Have you ever been on a project that was stopped early or not delivering value to the business fast enough? What was the experience you and your customer felt in that moment? Frustration? Disappointment? Distrust?
As humans, our brains are programmed to break down large problems into logical steps: Step 1, Step 2, Step 3, and so on. After repeating this thought process many times, we form a habit. This is a highly valuable skill when accomplishing seemingly complex tasks such as backing the car out of the driveway, but all too often we form habits when looking at projects this same way. We have trained our brains to think in a certain way and oftentimes it takes effort to retrain that habit.
Today I want to challenge the way you think about projects.
For the sake of illustration, I want to walk through a typical thought process many might use when implementing a major product or project.
Let’s look at a common world example of ordering pizza online. The steps are simple: Start Page, Store Locator, Order Details, Payment Info, and Order Recap. One may identify these steps as high-level vertical features, more likely with more detailed features as shown below:
Software development teams often estimate and start executing their project in the following order: executing vertical features from left to right starting with the start page, moving forward to the store locator, then to the order details, and so on, while attempting to consider all use cases and edge cases along the way. This is complex, confusing, and difficult to manage.
The issue becomes, what business value have you achieved by completing the start page? How many customers can order pizza? The answer is zero. Same question can be asked about the store locator. Even if you write an amazing store locator and support all functionality, how many customers can order pizza? The answer is still zero. Same for order details. Only after the completion of the payment information vertical feature does your business value spike to 80-90% with only maybe a small bit to wrap up on the order confirmation screen.

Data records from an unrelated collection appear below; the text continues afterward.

Folate biosynthesis in Bordetella trematum
Subsystem of KBase model GCF_900078695.1, a genome-scale metabolic model of Bordetella trematum. It holds 13 reactions and 9 genes.
The model file names no subsystems; reactions are grouped by the subsystem or pathway that their identifiers have in BiGG, VMH, KEGG or MetaCyc.

reaction | equation | compartment | EC | gene rule | PMID
rxn01257_c0: chorismate:L-glutamine aminotransferase | L-Glutamine + Chorismate ⇌ L-Glutamate + ADC | cytosol | 2.6.1.85 | A6744_RS04670 or A6744_RS04670 or A6744_RS01910 | -
rxn01603_c0: 7,8-dihydropteroate:L-glutamate ligase (ADP-forming) | ATP + L-Glutamate + Dihydropteroate → ADP + Phosphate + H+ + Dihydrofolate | cytosol | 6.3.2.12, 6.3.2.17 | A6744_RS16830 | -
rxn00689_c0: Tetrahydrofolate:L-glutamate gamma-ligase (ADP-forming) | ATP + L-Glutamate + Tetrahydrofolate → ADP + Phosphate + H+ + THF-L-glutamate | cytosol | 6.3.2.17 | A6744_RS16830 | -
rxn03841_c0: 4-amino-4-deoxychorismate pyruvate-lyase | ADC → Pyruvate + H+ + ABEE | cytosol | 4.1.3.38 | A6744_RS01915 | -
rxn02201_c0: 2-amino-4-hydroxy-6-hydroxymethyl-7,8-dihydropteridine-diphosphate:4-aminobenzoate 2-amino-4-hydroxydihydropteridine-6-methenyltransferase | ABEE + 2-Amino-4-hydroxy-6-hydroxymethyl-7-8-dihydropteridinediphosphate → PPi + H+ + Dihydropteroate | cytosol | 2.5.1.15 | A6744_RS11140 | -
rxn02200_c0: 2-amino-4-hydroxy-6-hydroxymethyl-7,8-dihydropteridine:4-aminobenzoate 2-amino-4-hydroxydihydropteridine-6-methenyltransferase | ABEE + 6-hydroxymethyl dihydropterin ⇌ H2O + Dihydropteroate | cytosol | 2.5.1.15 | A6744_RS11140 | -
rxn00302_c0: GTP 8,9-hydrolase | H2O + GTP → Formamidopyrimidine nucleoside triphosphate | cytosol | 3.5.4.16 | A6744_RS18365 | -
rxn03419_c0: formamidopyrimidine nucleoside triphosphate amidohydrolase | H2O + Formamidopyrimidine nucleoside triphosphate ⇌ Formate + H+ + 2,5-Diaminopyrimidine nucleoside triphosphate | cytosol | 3.5.4.16 | A6744_RS18365 | -
rxn03421_c0: 2,5-Diaminopyrimidine nucleoside triphosphate mutase | 2,5-Diaminopyrimidine nucleoside triphosphate ⇌ 2,5-Diamino-6-(5'-triphosphoryl-3',4'-trihydroxy-2'-oxopentyl)- amino-4-oxopyrimidine | cytosol | 3.5.4.16 | A6744_RS18365 | -
rxn03174_c0: 2-Amino-4-hydroxy-6-(erythro-1,2,3-trihydroxypropyl) dihydropteridine triphosphate hydrolase | 2,5-Diamino-6-(5'-triphosphoryl-3',4'-trihydroxy-2'-oxopentyl)- amino-4-oxopyrimidine → H2O + 7,8-Dihydroneopterin 3'-triphosphate | cytosol | 3.5.4.16 | A6744_RS18365 | -
rxn03167_c0: 2-Amino-4-hydroxy-6-(erythro-1,2,3-trihydroxypropyl) dihydropteridine triphosphate phosphohydrolase (alkaline optimum) | 3 H2O + 7,8-Dihydroneopterin 3'-triphosphate → 3 Phosphate + 3 H+ + Dihydroneopterin | cytosol | 3.1.3.1 | A6744_RS14685 | -
rxn02504_c0: 2-amino-4-hydroxy-6-(D-erythro-1,2,3-trihydroxypropyl)-7,8-dihydropteridine glycolaldehyde-lyase | Dihydroneopterin ⇌ Glycolaldehyde + 6-hydroxymethyl dihydropterin | cytosol | 4.1.2.25 | A6744_RS04620 | -
rxn02503_c0: ATP:2-amino-4-hydroxy-6-hydroxymethyl-7,8-dihydropteridine 6'-pyrophosphotransferase | ATP + 6-hydroxymethyl dihydropterin ⇌ AMP + H+ + 2-Amino-4-hydroxy-6-hydroxymethyl-7-8-dihydropteridinediphosphate | cytosol | 2.7.6.3 | A6744_RS02100 | -

Genes: A6744_RS11140, A6744_RS04620, A6744_RS18365, A6744_RS02100, A6744_RS14685, A6744_RS01915, A6744_RS04670, A6744_RS01910, A6744_RS16830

So is this good or bad? Does this approach have low risk or high risk? What happens when the project has time constraints or budget constraints? Are you in the middle of a project right now that is doing this? And is there a better way?
The answer is yes, there is a better way.
First, we have to briefly discuss the MoSCoW principles: MUST HAVE, SHOULD HAVE, COULD HAVE, and WON’T HAVE. This exercise simply asks your stakeholders to prioritize each feature from most valuable to least valuable, even within each vertical feature, for the entire product. Upon the conclusion of this exercise, you may have a very different picture that might look like this:
This is exciting because it gives us a different way to look at the same project and with horizontal releases and not vertical features work. We can call these horizontal travel paths or business value releases. Oftentimes, the first horizontal path brings significant business value, can be released immediately, then each subsequent release brings on additional value, but on a depreciating ROI curve.
This is important for two reasons. First, business value is realized sooner and resulting dollars or customer experience is positively impacted earlier, giving the project a much better chance of achieving any ROI expectations. Second, consider time or budget constraints that cause your project to be stopped early and you’re unable to complete all requested items; which curve would you rather be in the middle of executing?
We have seen projects that were not approached this way and ultimately resulted in catastrophic disappointments with no business value delivered at all.
You should strive to deliver the highest value possible to the business as fast as possible with acceptable levels of quality and you shouldn’t be afraid to step back and slice work differently.